Adding additional aggregation causes 15x performance degradation despite small result set

I have an Elasticsearch query that returns only 107 documents but takes 1.5 seconds to execute. When I remove one specific aggregation (values_brand), the same query completes in 100ms. The brand field only contains 8 unique values (although it is a high cardinality field in general, ~200k unique values) in the result set, so I'm confused why this aggregation is causing such a significant performance impact.

Query:

{
  "track_total_hits": true,
  "size": 100,
  "query": {
    "query_string": {
      "query": "<some query>",
      "default_field": "<some default field>"
    }
  },
  "aggs": {
    "values_retailer": {
      "terms": {
        "size": 5,
        "field": "retailer"
      }
    },
    "values_brand": {
      "terms": {
        "size": 5,
        "field": "brand"
      }
    },
    "values_subindustry": {
      "terms": {
        "size": 5,
        "field": "subindustry"
      }
    }
  }
}

retailer, brand and subindustry are all mapped to keyword field type. Elasticsearch version is 9.0.3.

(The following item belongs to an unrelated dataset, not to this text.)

Source: Rummagene, which extracts columns of genes from supplementary tables. Genes are given as human symbols even where the study used another organism, and not in the table's order.

Genes (1237): ABCA1, ABRACL, ABTB1, ACAP1, ACSL1, ACSL3, ACSL4, ACSL5, ACTB, ACTG1, ACTR2, ADAM17, ADAM8, ADAM9, ADAR, ADCY3, ADD3, ADGRE2, ADGRE5, ADGRG3, ADM, ADNP2, ADRM1, AFF4, AGAP3, AGFG1, AGTPBP1, AHR, AHSA1, AIF1, AKAP13, AKIRIN2, ALAS1, ALDH2, ALOX5, ALPL, AMDHD2, AMPD3, ANKRD12, ANKRD22, ANKRD44, ANP32B, ANXA1, ANXA11, ANXA2, ANXA3, ANXA5, AP2M1, AP2S1, AP5B1, AP5Z1, APBB1IP, APMAP, APOBEC3A, APOL2, APOL6, AREG, ARHGAP15, ARHGAP25, ARHGAP9, ARHGDIB, ARHGEF2, ARID4B, ARID5A, ARL6IP1, ARL8A, ARL8B, ARLN, ARMCX3, ARPC1B, ARPC2, ARPC3, ARRB2, ASAH1, ASPH, ATG12, ATG7, ATOX1, ATP11A, ATP13A3, ATP1A1, ATP1B3, ATP2B1, ATP5F1D, ATP5F1E, ATP5MC2, ATP5ME, ATP5MF, ATP5MG, ATP5MJ, ATP5MK, ATP5PD, ATP5PF, ATP6AP1, ATP6AP2, ATP6V0A1, ATP6V0B, ATP6V0D1, ATP6V0E1, ATP6V1A, ATP6V1B2, ATP6V1C1, ATP6V1D, ATP6V1E1, ATP6V1F, ATP6V1G1, ATP6V1H, B2M, B3GNT8, BAG1, BAG3, BASP1, BATF, BCL2A1, BCL3, BHLHE40, BIN2, BLVRB, BRI3, BST2, BTF3, BTG2, C19orf53, C1orf122, C1orf162, C3AR1, C9orf72, C9orf78, CACYBP, CALM1, CALM3, CAMKK2, CANX, CAP1, CAPG, CASP1, CASP4, CAST, CCDC71L, CCDC93, CCL2, CCL20, CCL3, CCL3L1, CCL4, CCL4L2, CCPG1, CCR1, CCRL2, CCT4, CD14, CD164, CD177, CD22, CD274, CD300A, CD300E, CD300LB, CD46, CD48, CD52, CD55, CD63, CD68, CD69, CD74, CD83, CD9, CD93, CDA, CDC26, CDK5RAP2, CDKN1A, CDKN2D, CDV3, CEACAM1, CEBPD, CELF1, CELF2, CEP170, CERT1, CFD, CFDP1, CFL1, CFP, CHCHD2, CHD1, CHMP2B, CHMP5, CHORDC1, CHSY1, CIAO2B, CIB1, CIRSR, CITED2, CKAP4, CKLF, CLCN7, CLEC2B, CLEC4A, CLEC4D, CLEC5A, CLEC7A, CLIC1, CLIC4, CLTA, CLTC, CMPK2, CMTM2, CNN2, COMMD6, COPS9, CORO1A, CORO1C, COTL1, COX4I1, COX5A, COX5B, COX6A1, COX6B1, COX6C, COX7A2, COX7C, COX8A, COXFA4, COXFA4L3, CPD, CPPED1, CR1, CREB5, CREBRF, CREG1, CRISPLD2, CSDE1, CSF1, CSF2RA, CSF2RB, CSF3R, CSGALNACT2, CST3, CST7, CSTA, CSTB, CTSA, CTSB, CTSC, CTSD, CTSH, CTSL, CTSS, CTSZ, CXCL1, CXCL16, CXCL2, CXCL3, CXCL8, CXCR1, CXCR2, CXCR4, CYBB, CYBC1, CYCS, CYFIP2, CYP1B1, CYP4F3, CYTH1, CYTH4, DAD1, DAPP1, DBI, DDIT3, DDIT4, DDX39A, DDX3Y, DDX60, DDX60L, DEDD2, DENND10, DGAT2, DHRS7, DMXL2, DNAJA1, DNAJA4, DNAJB1, DNAJB6, DNAJC3, DNAJC8, DOCK4, DOCK5, DOCK8, DOP1B, DRAM1, DRAP1, DSC2, DTX3L, DUSP1, DUSP2, DUSP6, DYNLL1, DYSF, E2F3, EAF1, EDF1, EEF1A1, EEF1B2, EEF2, EGLN1, EGR1, EHD1, EIF1, EIF1AX, EIF2AK2, EIF3A, EIF3G, EIF3H, EIF3J, EIF3L, EIF4A3, EIF4E3, ELF1, ELOB, EMB, EML4, EMP3, ENO1, ENTPD1, ENY2, EPG5, EPS15L1, EPSTI1, ERBIN, EREG, ERGIC1, ERO1A, ERV3-1, ETV6, EVI2B, EXOSC4, F3, F5, FAM107B, FAM32A, FAM50A, FAM8A1, FAS, FAU, FCER1G, FCGR1A, FCGR2A, FCGR3A, FCGR3B, FCGRT, FCN1, FES, FFAR2, FGD4, FGL2, FGR, FIS1, FKBP15, FKBP1A, FKBP4, FKBP5, FKBP8, FLCN, FLNA, FLOT2, FMR1, FNDC3A, FNDC3B, FNIP1, FNIP2, FOLR3, FPR1, FPR2, FRMD4B, FTH1, FTL, FURIN, FUS, FXR1, FYB1, G0S2, GABARAPL2, GADD45B, GAPDH, GBA1, GBE1, GBP1, GBP2, GBP3, GBP4, GBP5, GCA, GCLM, GGA1, GIMAP4, GLIPR1, GLIPR2, GMFG, GNAI2, GNAQ, GNB2, GNB4, GNG2, GNPDA1, GPAT3, GPCPD1, GPR108, GPR65, GPSM3, GPX4, GRN, GSTO1, GSTP1, GTF2H1, GTF3A, GUK1, GYG1, GYPC, H1-10, H2AZ1, H2AZ2, H2BC21, H3-3A, HBA2, HBB, HBEGF, HCAR3, HCK, HCLS1, HEBP2, HELZ2, HERC5, HERPUD1, HES1, HES4, HEXA, HEXB, HIGD2A, HILPDA, HINT1, HK3, HLA-A, HLA-B, HLA-C, HLA-DQB1, HLA-DRA, HLA-DRB1, HLA-E, HLA-F, HM13, HMGA1, HMGB2, HMGN1, HMGN2, HMOX1, HNRNPA1, HNRNPA2B1, HNRNPDL, HNRNPF, HNRNPH1, HNRNPH3, HP1BP3, HPCAL1, HPS5, HPSE, HRH2, HSBP1, HSD17B11, HSDL2, HSH2D, HSP90AA1, HSP90AB1, HSP90B1, HSPA1A, HSPA1B, HSPA5, HSPA6, HSPA8, HSPB1, HSPD1, HSPE1, HSPH1, HYCC2, ICAM3, ID2, IDI1, IER2, IER5, IFI16, IFI30, IFI35, IFI44, IFI44L, IFI6, IFIH1, IFIT1, IFIT2, IFIT3, IFIT5, IFITM1, IFITM2, IFITM3, IFNAR1, IGF2R, IGSF6, IL17RA, IL18R1, IL18RAP, IL1B, IL1R1, IL1R2, IL1RAP, IL1RN, IL4R, IL6R, INSIG1, IPO11, IRAK1, IRAK2, IRAK3, IRF1, IRF7, IRF9, ISG15, ISG20, ITGA5, ITGA7, ITGAM, ITGAX, ITGB1, ITGB2, ITM2B, JAK3, JAML, JARID2, JPT1, JUN, JUNB, KATNBL1, KCNAB2, KCNJ2, KCTD12, KDELR2, KIF1B, KIFC3, KLF10, KLF2, KLF4, KLF6, KLHL2, KLHL21, KLHL24, KLHL6, KPNB1, KRTCAP2, KTN1, KYNU, LACTB, LAIR1, LAMP1, LAMTOR2, LAMTOR4, LAMTOR5, LAP3, LAT2, LBR, LDHA, LDLR, LGALS1, LGALS3, LGALS9, LILRA5, LILRB2, LIMD2, LIMK2, LIMS1, LMNB1, LPCAT1, LRG1, LRP10, LRRK2, LST1, LTA4H, LTAP1, LTB, LY6E, LY96, LYSMD2, LYZ, M6PR, MAFB, MAFF, MAFG, MAML2, MANBA, MANSC1, MAP1LC3B, MAP3K2, MAP3K8, MAP4K4, MAPK1, MAPK13, MAPK14, MAPK6, MARCKSL1, MBOAT7, MBP, MCEMP1, MCL1, MCOLN1, MCTP1, MCTP2, MDM2, MDM4, MECP2, MED28, MEGF9, METTL9, MFSD1, MGAM, MGAT1, MGLL, MICOS10, MIDN, MIF, MIMS1, MLLT6, MME, MMP25, MMP9, MNDA, MOB4, MPP1, MRPL18, MS4A6A, MSL3, MSRB1, MT-ATP6, MT-CO1, MT-CO3, MT-CYB, MT-ND1, MT-ND2, MT-ND3, MT-ND4, MT-ND5, MT2A, MTDH, MX1, MX2, MYH9, MYL6, MYO1F, MYO1G, MYO9B, N4BP2L2, NABP1, NACA, NADK, NAGK, NAIP, NAP1L1, NAPA, NARF, NBEAL2, NBN, NBPF19, NCF4, NCOA1, NDUFA11, NDUFA13, NDUFA3, NDUFB1, NDUFB3, NEDD8, NEU1, NFE2, NFIL3, NHERF1, NIBAN1, NIN, NINJ1, NLRC5, NLRP3, NMI, NPC2, NRIP3, NSMAF, NT5C3A, NUB1, NUCLEOLIN, NUP214, NUP58, NXT1, OAS1, OAS2, OAS3, OASL, OAZ1, OGFRL1, OLR1, OSM, OST4, OSTM1, OTOA, OTUD1, P2RX4, P2RY13, P2RY14, P4HA1, P4HB, PABPC1, PADI2, PADI4, PAG1, PARP10, PARP12, PARP14, PARP9, PATL1, PBX2, PDE4B, PDXK, PECAM1, PELI1, PER1, PFDN2, PFDN5, PFKFB3, PFN1, PGD, PGK1, PGLYRP1, PGS1, PHACTR1, PHC2, PHF11, PHF21A, PHLDA1, PHLDA2, PI3, PIK3CD, PKM, PLAC8, PLAU, PLBD1, PLCG2, PLEC, PLEK, PLEKHA2, PLEKHB2, PLEKHM2, PLEKHO2, PLIN2, PLIN3, PLIN5, PLP2, PLPP3, PLSCR1, PLXDC2, PML, PNISR, PNP, PNPT1, POLR2L, POU2F2, PPDPF, PPIA, PPIF, PPP1R3B, PPP3CA, PPP4R1, PPT1, PRDM2, PRDX1, PRDX5, PRDX6, PRELID1, PRKAR1A, PRKDC, PROK2, PSAP, PSMA5, PSMA7, PSMB1, PSMB3, PSMB8, PSMB9, PSMD7, PSMD8, PSME1, PSME2, PSTPIP2, PTBP1, PTEN, PTGER4, PTGES3, PTGS2, PTK2B, PTMA, PTPN2, PTPRC, PUF60, PXN, PYCARD, PYGL, QPCT, R3HDM4, RAB20, RAB27A, RAB31, RAB5IF, RAB7A, RABAC1, RACK1, RAD23A, RAD23B, RALB, RALGDS, RASA2, RASGEF1B, RASGRP4, RBBP6, RBCK1, RBM25, RBM3, RBM8A, RBMS1, RBX1, RESF1, RGCC, RGL4, RGS10, RGS18, RGS19, RGS2, RHEB, RHOA, RHOB, RHOG, RHOH, RICTOR, RIGI, RILPL2, RIPK2, RIPOR2, RIT1, RLF, RNASET2, RNF10, RNF13, RNF130, RNF141, RNF149, RNF181, RNF19B, RNF213, RNF7, RNMT, RNPS1, ROCK1, RPL10, RPL10A, RPL11, RPL12, RPL13, RPL13A, RPL14, RPL15, RPL18, RPL18A, RPL19, RPL21, RPL22, RPL23, RPL23A, RPL24, RPL26, RPL27, RPL27A, RPL28, RPL29, RPL3, RPL30, RPL31, RPL32, RPL34, RPL35, RPL35A, RPL36, RPL36AL, RPL37, RPL37A, RPL38, RPL39, RPL4, RPL41, RPL5, RPL6, RPL7, RPL7A, RPL8, RPL9, RPLP0, RPLP1, RPLP2, RPN2, RPS10, RPS11, RPS12, RPS13, RPS14, RPS15, RPS15A, RPS16, RPS18, RPS19, RPS19BP1, RPS2, RPS20, RPS21, RPS23, RPS24, RPS25, RPS26, RPS27, RPS27A, RPS27L, RPS28, RPS29, RPS3, RPS3A, RPS4X, RPS5, RPS6, RPS6KA1, RPS7, RPS8, RPS9, RPSA, RRAGC, RRAGD, RSAD2, RSRC2, RTN3, RUBCNL, RUNX1, RYBP, S100A10, S100A11, S100A12, S100A4, S100A6, S100A8, S100A9, S1PR4, SAMD9, SAMD9L, SAMHD1, SAMSN1, SAP18, SAT1, SCAND1, SDCCAG8, SEC22B, SEC24A, SEC61B, SEC61G, SECTM1, SELENOH, SELENOS, SELL, SELPLG, SEMA4A, SEMA6B, SERBP1, SERF2, SERPINB1, SERPINB2, SERPING1, SET, SF3B5, SGK1, SGTB, SH3BGRL, SH3BGRL3, SH3BP2, SHFL, SHISA5, SHKBP1, SIPA1, SKAP2, SKP1, SLAMF7, SLC11A2, SLC12A9, SLC15A3, SLC15A4, SLC20A1, SLC25A13, SLC25A3, SLC25A37, SLC25A5, SLC25A6, SLC26A11, SLC2A3, SLC35E3, SLC39A8, SLC3A2, SLC43A3, SLC6A6, SLCO4A1, SLFN5, SLPI, SMAP2, SMCHD1, SNAPC1, SNRPD2, SNRPD3, SNRPG, SNX18, SNX27, SNX3, SNX9, SOCS3, SORL1, SOS2, SP100, SP110, SPAG9, SPATA13, SPCS1, SPEN, SPHK1, SPI1, SPP1, SQOR, SQSTM1, SRGN, SRP14, SRSF3, SSH2, SSR2, SSR4, SSU72, ST13, STAT1, STAT2, STAT5B, STEAP4, STIP1, STK17B, STK4, STMP1, STOM, STX11, STX4, SULT1B1, SUMO2, SUSD6, SYNE1, SYNE2, TAGAP, TALDO1, TANC2, TANK, TAP1, TAP2, TAPBP, TBC1D15, TBC1D2, TBC1D7, TBCA, TBK1, TCP1, TDP2, TET3, TFEC, TFRC, TGFBR1, TGIF1, THBD, THBS1, TIFA, TIMP1, TKT, TLE3, TLK1, TLR1, TLR4, TLR8, TMA7, TMBIM6, TMEM123, TMEM140, TMEM154, TMEM158, TMEM167A, TMEM258, TMEM273, TMEM71, TMEM91, TMSB10, TMX4, TNFAIP2, TNFAIP6, TNFAIP8, TNFRSF10C, TNFRSF14, TNFRSF1A, TNFRSF1B, TNFSF10, TNFSF13B, TNFSF14, TOM1, TOMM7, TPI1, TPM3, TPM4, TPP1, TPR, TRAF3, TRAFD1, TRANK1, TRIB1, TRIM21, TRIM22, TRIM25, TRIM33, TRIM38, TRIM56, TRMT112, TRPM2, TRPM7, TSC22D3, TSEN34, TSPAN14, TSPO, TUBA1A, TUBA1B, TUBA4A, TUBB4B, TXNIP, TXNRD1, TYMP, TYROBP, UBA52, UBAP2L, UBASH3B, UBB, UBC, UBE2J1, UBE2L6, UBE2Z, UBL5, UBR4, UFC1, UFM1, UGCG, UGP2, UNC119, UNC93B1, UPB1, UQCR10, UQCR11, UQCRB, UQCRC2, UQCRH, UQCRQ, USB1, USF2, USF3, USP10, USP25, VAMP5, VAPA, VASP, VCAN, VCPIP1, VEGFA, VHL, VIM, VMP1, VNN2, VOPP1, VPS13D, VPS18, VPS26A, VPS8, VPS9D1, VSIR, WARS1, WAS, WASHC2C, WBP2, WDR83OS, WTAP, XAF1, XIAP, XPO6, XRCC6, XRN1, XRN2, YBX1, YBX3, YPEL3, YWHAE, YWHAH, YY1, ZBP1, ZBTB43, ZC3HAV1, ZCCHC2, ZDHHC18, ZDHHC19, ZEB2, ZFAND2A, ZFAND5, ZFP36, ZFP36L1, ZFP36L2, ZFYVE16, ZMIZ1, ZNF106, ZNF117, ZNF207, ZNF267, ZNF276, ZNF292, ZNF316, ZNF438, ZNF445, ZNF467, ZNFX1, ZYX
Column: 41418_2021_866_MOESM2_ESM.xls-Fig4B-gene
Caption: Following clustering, mouse neutrophils comprised 4 subsets characterized by canonical neutrophil markers including S**1**  Dataset 1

I have also noticed that if I add "execution_hint": "map" to values_brand aggregation, the speed is greatly improved. However, only for the cases with a handful search results.

Hi @mmiliauskas,

Welcome to the community! Have you run the query through the Search profiler to confirm which clauses are taking the most time?

1 Like

I can only get the output from the profiler if it is helpful:

{
    "type": "GlobalOrdinalsStringTermsAggregator",
    "description": "values_brand",
    "time_in_nanos": 2267874863,
    "breakdown": {
        "reduce": 0,
        "build_aggregation_count": 1,
        "post_collection": 404,
        "reduce_count": 0,
        "initialize_count": 1,
        "collect_count": 638,
        "post_collection_count": 1,
        "build_leaf_collector": 2262322739,
        "build_aggregation": 4493671,
        "build_leaf_collector_count": 935,
        "initialize": 498,
        "collect": 1057551
    },
    "debug": {
        "segments_with_multi_valued_ords": 0,
        "collection_strategy": "dense",
        "segments_with_single_valued_ords": 935,
        "total_buckets": 183121,
        "built_buckets": 1,
        "result_strategy": "terms",
        "has_filter": false
    }
}

Ok, what about the Kibana query profiler as shown in the screenshot in the documentation?